Sounding off in the theatre

Jonathan Marshall on The Ennio Morricone Experience, Margaret Trail and The eleventh Hour

Melbourne Fringe 2002 had a strong music and sound program. The Ennio Morricone Experience for example was presided over by new music champion and playful percussionist Graeme Leak and trumpeter cum smooth, Hispano-lounge raconteur Patrick Cronin (Texicali Rose), who enlisted seriously mugging bass-player Daniel Witton (Desoxy, Blue Grassy Knoll), orchestral percussionist David Hewitt and pianist/oboist Boris Conley.

A doyen of 20th century musical avant garde-ism, Morricone scored everything from The Mission to Once Upon a Time in America and the Mediterranean schlock fields of Spaghetti Westerns–most famously the Sergio Leone/Clint Eastwood trilogy. Although eccentric favourites like The Good, the Bad and the Ugly were featured, Morricone’s 1960s-pop title-songs were also resuscitated (sung with tongue-in-cheek passion by Witton). These were punctuated with games involving both abstract or eerie sound effects and directly representational ones (Witton sounded out a hiding gunslinger using baby Blundstones on sand, while Cronin strode about with aggressive, amplified-Cornflake-crunches as the Man With No Name).

Leak and Hewitt employed inventive instrumental transpositions to amplify the dry yet active humour of their creative interpretations. Leak’s trademark homemade "string-cans" appeared, as did a bowed-saw. The choreography of multiple instruments was often dazzling (Leak mastered an extended drum-kit, whistle, hand-bell, chimes, drum-pads, and vocal "hoo-hahs!", all in 2 bars). Restrained comic understatement reigned throughout, paradoxically enhanced by Witton’s uniquely exaggerated facial expressions. Minor gestures and nuances thereby became highly charged, conveying the performers’ idiosyncratic characters through minimal means. It was like peering through glass into a 1960s recording booth at a group of eccentric musicians amusing themselves between takes.

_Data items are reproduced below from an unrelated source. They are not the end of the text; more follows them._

One subsystem of 2666183.42 (emmamglass/ProbioticsAndWomensHealth), a genome-scale metabolic model of Pseudomonas juntendi: 24 reactions and 21 genes.
The model file names no subsystems; reactions are grouped by the subsystem or pathway that their identifiers have in BiGG, VMH, KEGG or MetaCyc.

1. glutathione-S-transferase, EC 2.5.1.18
   GSH + 2,3-Epoxyaflatoxin B1 <-> Aflatoxin B1exo-8,9-epoxide-GSH  (cytosol)
   Genes: paed:G5B38_10000 or sjp:SJA_C1-19860 or ppg:PputGB1_1399 or rse:F504_955 or pput:L483_07450 or pput:L483_00610 or ppuh:B479_10795 or ppuh:B479_20525 or ppun:PP4_20550 or rei:IE4771_CH02449 or ppuh:B479_07375 or calt:Cal6303_0328

2. 1,1-Dichloroethylene-Epoxide:Glutathione S-(Chloroepoxyethyl)Transferase [2-(S-Glutathionyl)Acetyl-Chloride-Forming], EC 2.5.1.18
   2,2-Dichlorooxirane + GSH <-> 2-(S-Glutathionyl)acetyl chloride + H+ + Cl-  (cytosol)
   Genes: paed:G5B38_10000 or sjp:SJA_C1-19860 or ppg:PputGB1_1399 or rse:F504_955 or pput:L483_07450 or pput:L483_00610 or ppuh:B479_10795 or ppuh:B479_20525 or ppun:PP4_20550 or rei:IE4771_CH02449 or ppuh:B479_07375 or calt:Cal6303_0328

3. Trichloroethene:Glutathione S-(1,2-Dichlorovinyl)Transferase, EC 2.5.1.18
   TCE + GSH <-> DCVG + H+ + Cl-  (cytosol)
   Genes: paed:G5B38_10000 or sjp:SJA_C1-19860 or ppg:PputGB1_1399 or rse:F504_955 or pput:L483_07450 or pput:L483_00610 or ppuh:B479_10795 or ppuh:B479_20525 or ppun:PP4_20550 or rei:IE4771_CH02449 or ppuh:B479_07375 or calt:Cal6303_0328

4. 2-(S-Glutathionyl)Acetyl-Chloride:Glutathione 2-(S-Glutathionyl)Acetyltransferase, EC 2.5.1.18
   GSH + 2-(S-Glutathionyl)acetyl chloride <-> 2-(S-Glutathionyl)acetyl glutathione + H+ + Cl-  (cytosol)
   Genes: paed:G5B38_10000 or sjp:SJA_C1-19860 or ppg:PputGB1_1399 or rse:F504_955 or pput:L483_07450 or pput:L483_00610 or ppuh:B479_10795 or ppuh:B479_20525 or ppun:PP4_20550 or rei:IE4771_CH02449 or ppuh:B479_07375 or calt:Cal6303_0328

5. Chloroacetyl-Chloride:Glutathione S-Chloroacetyltransferase, EC 2.5.1.18
   Chloroacetyl chloride + GSH <-> S-(2-Chloroacetyl)glutathione + H+ + Cl-  (cytosol)
   Genes: paed:G5B38_10000 or sjp:SJA_C1-19860 or ppg:PputGB1_1399 or rse:F504_955 or pput:L483_07450 or pput:L483_00610 or ppuh:B479_10795 or ppuh:B479_20525 or ppun:PP4_20550 or rei:IE4771_CH02449 or ppuh:B479_07375 or calt:Cal6303_0328

6. 1-Nitro-5-Hydroxy-6-Glutathionyl-5,6-Dihydronaphthalene Glutathione-Lyase (Epoxide-Forming), EC 2.5.1.18
   1-Nitronaphthalene-5,6-oxide + GSH <-> 1-Nitro-5-hydroxy-6-glutathionyl-5,6-dihydronaphthalene  (cytosol)
   Genes: paed:G5B38_10000 or sjp:SJA_C1-19860 or ppg:PputGB1_1399 or rse:F504_955 or pput:L483_07450 or pput:L483_00610 or ppuh:B479_10795 or ppuh:B479_20525 or ppun:PP4_20550 or rei:IE4771_CH02449 or ppuh:B479_07375 or calt:Cal6303_0328

7. 1-Nitro-7-Hydroxy-8-Glutathionyl-7,8-Dihydronaphthalene Glutathione-Lyase (Epoxide-Forming), EC 2.5.1.18
   1-Nitronaphthalene-7,8-oxide + GSH <-> 1-Nitro-7-hydroxy-8-glutathionyl-7,8-dihydronaphthalene  (cytosol)
   Genes: paed:G5B38_10000 or sjp:SJA_C1-19860 or ppg:PputGB1_1399 or rse:F504_955 or pput:L483_07450 or pput:L483_00610 or ppuh:B479_10795 or ppuh:B479_20525 or ppun:PP4_20550 or rei:IE4771_CH02449 or ppuh:B479_07375 or calt:Cal6303_0328

8. 2,3-Dihydro-2-S-Glutathionyl-3-Hydroxy Bromobenzene Glutathione-Lyase (Epoxide-Forming), EC 2.5.1.18
   Bromobenzene-2,3-oxide + GSH <-> 2,3-Dihydro-2-S-glutathionyl-3-hydroxy bromobenzene  (cytosol)
   Genes: paed:G5B38_10000 or sjp:SJA_C1-19860 or ppg:PputGB1_1399 or rse:F504_955 or pput:L483_07450 or pput:L483_00610 or ppuh:B479_10795 or ppuh:B479_20525 or ppun:PP4_20550 or rei:IE4771_CH02449 or ppuh:B479_07375 or calt:Cal6303_0328

9. 7,8-dihydro-7-hydroxy-8-S-glutathionyl-benzo[a]pyrene hydrolase, EC 2.5.1.18
   Benzo[a]pyrene-cis-7,8-dihydrodiol + GSH <-> 7,8-Dihydro-7-hydroxy-8-S-glutathionyl-benzo[a]pyrene + H2O  (cytosol)
   Genes: paed:G5B38_10000 or sjp:SJA_C1-19860 or ppg:PputGB1_1399 or rse:F504_955 or pput:L483_07450 or pput:L483_00610 or ppuh:B479_10795 or ppuh:B479_20525 or ppun:PP4_20550 or rei:IE4771_CH02449 or ppuh:B479_07375 or calt:Cal6303_0328

10. (1S)-Hydroxy-(2S)-Glutathionyl-1,2-Dihydronaphthalene Glutathione-Lyase (Epoxide-Forming), EC 2.5.1.18
   (1S,2R)-Naphthalene epoxide + GSH <-> (1S)-Hydroxy-(2S)-glutathionyl-1,2-dihydronaphthalene  (cytosol)
   Genes: paed:G5B38_10000 or sjp:SJA_C1-19860 or ppg:PputGB1_1399 or rse:F504_955 or pput:L483_07450 or pput:L483_00610 or ppuh:B479_10795 or ppuh:B479_20525 or ppun:PP4_20550 or rei:IE4771_CH02449 or ppuh:B479_07375 or calt:Cal6303_0328

11. S-(2,2-Dichloro-1-Hydroxy)Ethyl-Glutathione 2,2-Dichloroacetaldehyde-Lyase (Glutathione-Forming), EC 2.5.1.18
   2,2-Dichloroacetaldehyde + GSH <-> S-(2,2-Dichloro-1-hydroxy)ethyl glutathione  (cytosol)
   Genes: paed:G5B38_10000 or sjp:SJA_C1-19860 or ppg:PputGB1_1399 or rse:F504_955 or pput:L483_07450 or pput:L483_00610 or ppuh:B479_10795 or ppuh:B479_20525 or ppun:PP4_20550 or rei:IE4771_CH02449 or ppuh:B479_07375 or calt:Cal6303_0328

12. 4,5-Dihydro-4-Hydroxy-5-S-Glutathionyl-Benzo[A]Pyrene Glutathione-Lyase (Epoxide-Forming), EC 2.5.1.18
   Benzo[a]pyrene-4,5-oxide + GSH <-> 4,5-Dihydro-4-hydroxy-5-S-glutathionyl-benzo[a]pyrene  (cytosol)
   Genes: paed:G5B38_10000 or sjp:SJA_C1-19860 or ppg:PputGB1_1399 or rse:F504_955 or pput:L483_07450 or pput:L483_00610 or ppuh:B479_10795 or ppuh:B479_20525 or ppun:PP4_20550 or rei:IE4771_CH02449 or ppuh:B479_07375 or calt:Cal6303_0328

13. 2-Bromoacetaldehyde:Glutathione S-(Formylmethyl)Transferase, EC 2.5.1.18
   2-Bromoacetaldehyde + GSH <-> HBr + S-(Formylmethyl)glutathione + H+  (cytosol)
   Genes: paed:G5B38_10000 or sjp:SJA_C1-19860 or ppg:PputGB1_1399 or rse:F504_955 or pput:L483_07450 or pput:L483_00610 or ppuh:B479_10795 or ppuh:B479_20525 or ppun:PP4_20550 or rei:IE4771_CH02449 or ppuh:B479_07375 or calt:Cal6303_0328

14. 1,2-Dibromoethane:Glutathione Ethylenetransferase, EC 2.5.1.18
   1,2-Dibromoethane + GSH <-> Glutathione episulfonium ion + H+ + 2 HBr  (cytosol)
   Genes: paed:G5B38_10000 or sjp:SJA_C1-19860 or ppg:PputGB1_1399 or rse:F504_955 or pput:L483_07450 or pput:L483_00610 or ppuh:B479_10795 or ppuh:B479_20525 or ppun:PP4_20550 or rei:IE4771_CH02449 or ppuh:B479_07375 or calt:Cal6303_0328

15. (1R)-Glutathionyl-(2R)-Hydroxy-1,2-Dihydronaphthalene Glutathione-Lyase (Epoxide-Forming), EC 2.5.1.18
   GSH + (1S,2R)-Naphthalene epoxide <-> (1R)-Glutathionyl-(2R)-hydroxy-1,2-dihydronaphthalene  (cytosol)
   Genes: paed:G5B38_10000 or sjp:SJA_C1-19860 or ppg:PputGB1_1399 or rse:F504_955 or pput:L483_07450 or pput:L483_00610 or ppuh:B479_10795 or ppuh:B479_20525 or ppun:PP4_20550 or rei:IE4771_CH02449 or ppuh:B479_07375 or calt:Cal6303_0328

16. 3,4-Dihydro-3-Hydroxy-4-S-Glutathionyl Bromobenzene Glutathione-Lyase (Epoxide-Forming), EC 2.5.1.18
   Bromobenzene-3,4-oxide + GSH <-> 3,4-Dihydro-3-hydroxy-4-S-glutathionyl bromobenzene  (cytosol)
   Genes: paed:G5B38_10000 or sjp:SJA_C1-19860 or ppg:PputGB1_1399 or rse:F504_955 or pput:L483_07450 or pput:L483_00610 or ppuh:B479_10795 or ppuh:B479_20525 or ppun:PP4_20550 or rei:IE4771_CH02449 or ppuh:B479_07375 or calt:Cal6303_0328

17. 1-Nitro-5-Glutathionyl-6-Hydroxy-5,6-Dihydronaphthalene Glutathione-Lyase (Epoxide-Forming), EC 2.5.1.18
   GSH + 1-Nitronaphthalene-5,6-oxide <-> 1-Nitro-5-glutathionyl-6-hydroxy-5,6-dihydronaphthalene  (cytosol)
   Genes: paed:G5B38_10000 or sjp:SJA_C1-19860 or ppg:PputGB1_1399 or rse:F504_955 or pput:L483_07450 or pput:L483_00610 or ppuh:B479_10795 or ppuh:B479_20525 or ppun:PP4_20550 or rei:IE4771_CH02449 or ppuh:B479_07375 or calt:Cal6303_0328

18. (1R)-Hydroxy-(2R)-Glutathionyl-1,2-Dihydronaphthalene Glutathione-Lyase (Epoxide-Forming), EC 2.5.1.18
   (1R,2S)-Naphthalene epoxide + GSH <-> (1R)-Hydroxy-(2R)-glutathionyl-1,2-dihydronaphthalene  (cytosol)
   Genes: paed:G5B38_10000 or sjp:SJA_C1-19860 or ppg:PputGB1_1399 or rse:F504_955 or pput:L483_07450 or pput:L483_00610 or ppuh:B479_10795 or ppuh:B479_20525 or ppun:PP4_20550 or rei:IE4771_CH02449 or ppuh:B479_07375 or calt:Cal6303_0328

19. 1-Nitro-7-Glutathionyl-8-Hydroxy-7,8-Dihydronaphthalene Glutathione-Lyase (Epoxide-Forming), EC 2.5.1.18
   GSH + 1-Nitronaphthalene-7,8-oxide <-> 1-Nitro-7-glutathionyl-8-hydroxy-7,8-dihydronaphthalene  (cytosol)
   Genes: paed:G5B38_10000 or sjp:SJA_C1-19860 or ppg:PputGB1_1399 or rse:F504_955 or pput:L483_07450 or pput:L483_00610 or ppuh:B479_10795 or ppuh:B479_20525 or ppun:PP4_20550 or rei:IE4771_CH02449 or ppuh:B479_07375 or calt:Cal6303_0328

20. Trichloroethanol:NAD+ oxidoreductase, EC 1.1.1.1
   Chloral hydrate + NADH + H+ <-> Trichloroethanol + H2O + NAD  (cytosol)
   Genes: pfx:A7318_17605 or reh:H16_B1699 or ppg:PputGB1_1170 or bic:LMTR13_15780 or acac:EYQ97_13520 or ppt:PPS_3321 or bxe:Bxe_C1266 or rpe:RPE_2019

21. R09415
   6-[2,3-Dihydroxy-1-(hydroxymethyl)propyl]-1,2-dihydro-7-hydroxy-9-methoxy-cyclopenta[c][1]benzopyran-3,4-dione -> 2 H+ + alpha-(1,2-Dihydroxyethyl)-1,2,3,4-tetrahydro-7-hydroxy-9-methoxy-3,4-dioxocyclopenta[c][1]benzopyran-6-acetaldehyde  (cytosol)
   Genes: mbj:KQ51_00727

22. R09413
   alpha-(1,2-Dihydroxyethyl)-1,2,3,4-tetrahydro-7-hydroxy-9-methoxy-3,4-dioxocyclopenta[c][1]benzopyran-6-acetaldehyde -> 2 H+ + Aflatoxin B1 dialdehyde  (cytosol)
   Genes: mbj:KQ51_00727

23. R09414
   6-[2,3-Dihydroxy-1-(hydroxymethyl)propyl]-1,2-dihydro-7-hydroxy-9-methoxy-cyclopenta[c][1]benzopyran-3,4-dione -> 2 H+ + 1,2,3,4-Tetrahydro-alpha,7-dihydroxy-beta-(hydroxymethyl)-9-methoxy-3,4-dioxocyclopenta[c][1]benzopyran-6-propanal  (cytosol)
   Genes: mbj:KQ51_00727

24. R09412
   1,2,3,4-Tetrahydro-alpha,7-dihydroxy-beta-(hydroxymethyl)-9-methoxy-3,4-dioxocyclopenta[c][1]benzopyran-6-propanal -> Aflatoxin B1 dialdehyde + 2 H+  (cytosol)
   Genes: mbj:KQ51_00727

Genes: paed:G5B38_10000, sjp:SJA_C1-19860, ppg:PputGB1_1399, rse:F504_955, pput:L483_07450, pput:L483_00610, ppuh:B479_10795, ppuh:B479_20525, ppun:PP4_20550, rei:IE4771_CH02449, ppuh:B479_07375, calt:Cal6303_0328, pfx:A7318_17605, reh:H16_B1699, ppg:PputGB1_1170, bic:LMTR13_15780, acac:EYQ97_13520, ppt:PPS_3321, bxe:Bxe_C1266, rpe:RPE_2019, mbj:KQ51_00727

Subsystem: Metabolism of xenobiotics by cytochrome P450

Margaret Trail meanwhile voiced poetico-sonic musings on the alluring shadows that lie beneath our superficial culture. Four Nights in a Dark Room employed text, performance art, sonic-layering and free jazz in a fashion whose best known precedessor is Laurie Anderson (a sample of whom was hidden within the soundscape).

Lunar transformations, lycanthropy and wolf symbolism provided Trail’s thematic foci. In a closely measured yet remarkably unaffected style, she related tales of the unknown creeping into daily banalities. Trail eschewed the precise gestural vocabulary which underscored her earlier work, K’Ting! (2000), preferring here a simpler physical presence to support the evenly paused, rhythmically open, spoken-word and recorded text. We heard the story of a bizarre break-in, in which thieves stole her wolf recordings, and the subsequent police investigation, leading her friend to conclude: "We’re in a horror movie! This explains the full moon, the disappearance of your werewolf sounds and the unusually attractive police."

Chris Lewis co-produced the dark, crinkly soundscapes sprinkled throughout Four Nights, at one point performing an impressive drum-kit-noise solo–an absorbing representation of the dialectic between control and disorder, meaningful allusions and meaningless chance which Four Rooms explored.

Eleventh Hour was Fringe’s dramatic highlight. The company mounted an inaugural season at a former church hall, with peeling walls rich in atmospheric drama. Unlike Melbourne’s actor-driven companies (Red Stitch, Hoist), or writers’ companies (Random Cow, Ranters), Eleventh Hour comes from the profoundly dramaturgical vision of two directors–William Henderson and Anne Thompson–overseeing sparse staging and restrained acting nevertheless deeply rooted in the texts’ rhythms and nuances.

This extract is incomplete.